There are also idea that are floating around for LAMMPS itself that may be helpful in combination with the GUI, like the idea of a framework of identifying atom types with element (e.g. from potential files, or guessed from their mass), which in turn would make the color assignment for dump image more in line with other visualization tools. Indeed, dump image has so many options, and many of them are hard and non-intuitive to use, I am thinking of ways to introduce some abstractions to the Image Viewer and expose those to dialogs or radioboxes or checkboxes or the preferences.

The Qt libraries have a way to use a built-in help system based on compressed html files: The Qt Help Framework | Qt Help 5.15.14, but I have not yet tried it out.

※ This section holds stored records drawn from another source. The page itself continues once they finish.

superpathway of L-lysine, L-threonine and L-methionine biosynthesis II

Organism: Musa balbisiana
Source: MbalbisianaCyc enzyme list, placed on PMN pathways by enzyme name (computationally predicted pathway/genome database)

Reactions in order:
[L-homoserine biosynthesis]
1. L-aspartate + ATP => L-aspartyl-4-phosphate + ADP (EC 2.7.2.4; ASPARTATEKIN-RXN)
   enzyme: aspartate kinase, encoded by ITC1587_BCHRUN_RANDOM_G38774, ITC1587_BCHRUN_RANDOM_G39119, ITC1587_BCHRUN_RANDOM_G39216, ITC1587_BCHR8_G21522, ITC1587_BCHR8_G22239, ITC1587_BCHR4_G11215, ITC1587_BCHR5_G11803
2. L-aspartyl-4-phosphate + NADPH + H+ <=> L-aspartate 4-semialdehyde + phosphate + NADP+ (EC 1.2.1.11; ASPARTATE-SEMIALDEHYDE-DEHYDROGENASE-RXN)
   enzyme: aspartate-semialdehyde dehydrogenase, encoded by ITC1587_BCHR10_G30508
3. L-aspartate 4-semialdehyde + NAD(P)H + H+ => L-homoserine + NAD(P)+ (EC 1.1.1.3; HOMOSERDEHYDROG-RXN)
   enzyme: homoserine dehydrogenase, encoded by ITC1587_BCHRUN_RANDOM_G39216, ITC1587_BCHR8_G22260, ITC1587_BCHR4_G11215, ITC1587_BCHR5_G11803
[L-methionine biosynthesis II (plants)]
4. L-homoserine + ATP => H+ + O-phospho-L-homoserine + ADP (EC 2.7.1.39; HOMOSERKIN-RXN)
   enzyme: homoserine kinase, encoded by ITC1587_BCHRUN_RANDOM_G37444
5. L-cysteine + O-phospho-L-homoserine => L-cystathionine + phosphate (EC 2.5.1.48; CYSPH-RXN)
   no enzyme is linked to this step in the database
6. L-cystathionine => 2-aminoprop-2-enoate + L-homocysteine (EC 4.4.1.8; RXN-15131)
   no enzyme is linked to this step in the database
7. 2-aminoprop-2-enoate => 2-iminopropanoate (RXN-15124; spontaneous)
8. 2-iminopropanoate + H2O => pyruvate + ammonium (EC 3.5.99.10; RXN-15127; spontaneous)
   enzyme: 2-iminopropanoate deaminase, encoded by ITC1587_BCHR9_G27806, ITC1587_BCHR6_G17851
9. 5-methyltetrahydropteroyl tri-L-glutamate + L-homocysteine => tetrahydropteroyl tri-L-glutamate + L-methionine (EC 2.1.1.14; HOMOCYSMET-RXN)
   enzyme: cobalamin-independent homocysteine transmethylase, encoded by ITC1587_BCHR7_G18687, ITC1587_BCHR4_G10631, ITC1587_BCHR4_G10741, ITC1587_BCHR5_G11892
   follows step 6
[L-lysine biosynthesis VI]
10. pyruvate + L-aspartate 4-semialdehyde => (2S,4S)-4-hydroxy-2,3,4,5-tetrahydrodipicolinate + H2O + H+ (EC 4.3.3.7; DIHYDRODIPICSYN-RXN)
   enzyme: 4-hydroxy-tetrahydrodipicolinate synthase, encoded by ITC1587_BCHR11_G31967, ITC1587_BCHR8_G22517, ITC1587_BCHR5_G11946
   follows step 2
11. (2S,4S)-4-hydroxy-2,3,4,5-tetrahydrodipicolinate + NAD(P)H + H+ => (S)-2,3,4,5-tetrahydrodipicolinate + NAD(P)+ + H2O (EC 1.17.1.8; RXN-14014)
   enzyme: 4-hydroxy-tetrahydrodipicolinate reductase, encoded by ITC1587_BCHR8_G21477, ITC1587_BCHR1_G00241, ITC1587_BCHR4_G11009
12. (S)-2,3,4,5-tetrahydrodipicolinate + L-glutamate + H2O + H+ <=> L,L-diaminopimelate + 2-oxoglutarate (EC 2.6.1.83; RXN-7737)
   enzyme: L,L-diaminopimelate aminotransferase, encoded by ITC1587_BCHRUN_RANDOM_G35790, ITC1587_BCHR7_G19611, ITC1587_BCHR1_G02016
13. L,L-diaminopimelate => meso-diaminopimelate (EC 5.1.1.7; DIAMINOPIMEPIM-RXN)
   enzyme: diaminopimelate epimerase, encoded by ITC1587_BCHR8_G21697
14. meso-diaminopimelate + H+ => L-lysine + CO2 (EC 4.1.1.20; DIAMINOPIMDECARB-RXN)
   enzyme: diaminopimelate decarboxylase, encoded by ITC1587_BCHR5_G14237, ITC1587_BCHR2_G04356
[L-threonine biosynthesis]
15. O-phospho-L-homoserine + H2O => phosphate + L-threonine (EC 4.2.3.1; THRESYN-RXN)
   enzyme: threonine synthase, encoded by ITC1587_BCHR4_G08446, ITC1587_BCHR8_G21799
   follows step 4

Genes (30): ITC1587_BCHRUN_RANDOM_G38774, ITC1587_BCHRUN_RANDOM_G39119, ITC1587_BCHRUN_RANDOM_G39216, ITC1587_BCHR8_G21522, ITC1587_BCHR8_G22239, ITC1587_BCHR4_G11215, ITC1587_BCHR5_G11803, ITC1587_BCHR10_G30508, ITC1587_BCHR8_G22260, ITC1587_BCHRUN_RANDOM_G37444, ITC1587_BCHR9_G27806, ITC1587_BCHR6_G17851, ITC1587_BCHR7_G18687, ITC1587_BCHR4_G10631, ITC1587_BCHR4_G10741, ITC1587_BCHR5_G11892, ITC1587_BCHR11_G31967, ITC1587_BCHR8_G22517, ITC1587_BCHR5_G11946, ITC1587_BCHR8_G21477, ITC1587_BCHR1_G00241, ITC1587_BCHR4_G11009, ITC1587_BCHRUN_RANDOM_G35790, ITC1587_BCHR7_G19611, ITC1587_BCHR1_G02016, ITC1587_BCHR8_G21697, ITC1587_BCHR5_G14237, ITC1587_BCHR2_G04356, ITC1587_BCHR4_G08446, ITC1587_BCHR8_G21799

Identifier: PWY-724
Pathway class: Amino Acid Biosynthesis
Sub-pathways: L-lysine biosynthesis VI; L-homoserine biosynthesis; L-methionine biosynthesis II (plants); L-threonine biosynthesis
Evidence in the reference record: computational

Summary (from the reference record of this pathway):
Summary from MetaCyc: Unlike the microbial aspartate superpathway where O-succinyl-homoserine is the intermediate for methionine biosynthesis from homoserine whereas O-phospho-homoserine is the intermediate for threonine biosynthesis (see superpathway of L-lysine, L-threonine and L-methionine biosynthesis I), plants utilize O-phospho-homoserine for the synthesis of both methionine and threonine. Thus in the plant aspartate superpathway O-phospho-homoserine is the branching point for methione and threonine biosynthesis, whereas in the microbial super pathway homoserine is the branching point.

My main concern is that we make extensive use of MathJAX in the documentation and that may be asking a bit too much.

That said, there is a way to translate the LAMMPS documentation for epub (and convert it to .mobi) where all the embedded LaTeX code is converted to pictures. There might be a way to set that up for regular html output. However, that is currently producing a bunch of error from the conversion (could probably be debugged and fixed). So those need to be fixed first.


Version 1.2 is now available at: LAMMPS Static Linux and GUI Binary Download Repository: .
This version has all problems that I know of addressed and will likely be included as is in the next feature release.
Now there is also some documentation: Once the feature release is out, it can be directly loaded from the web.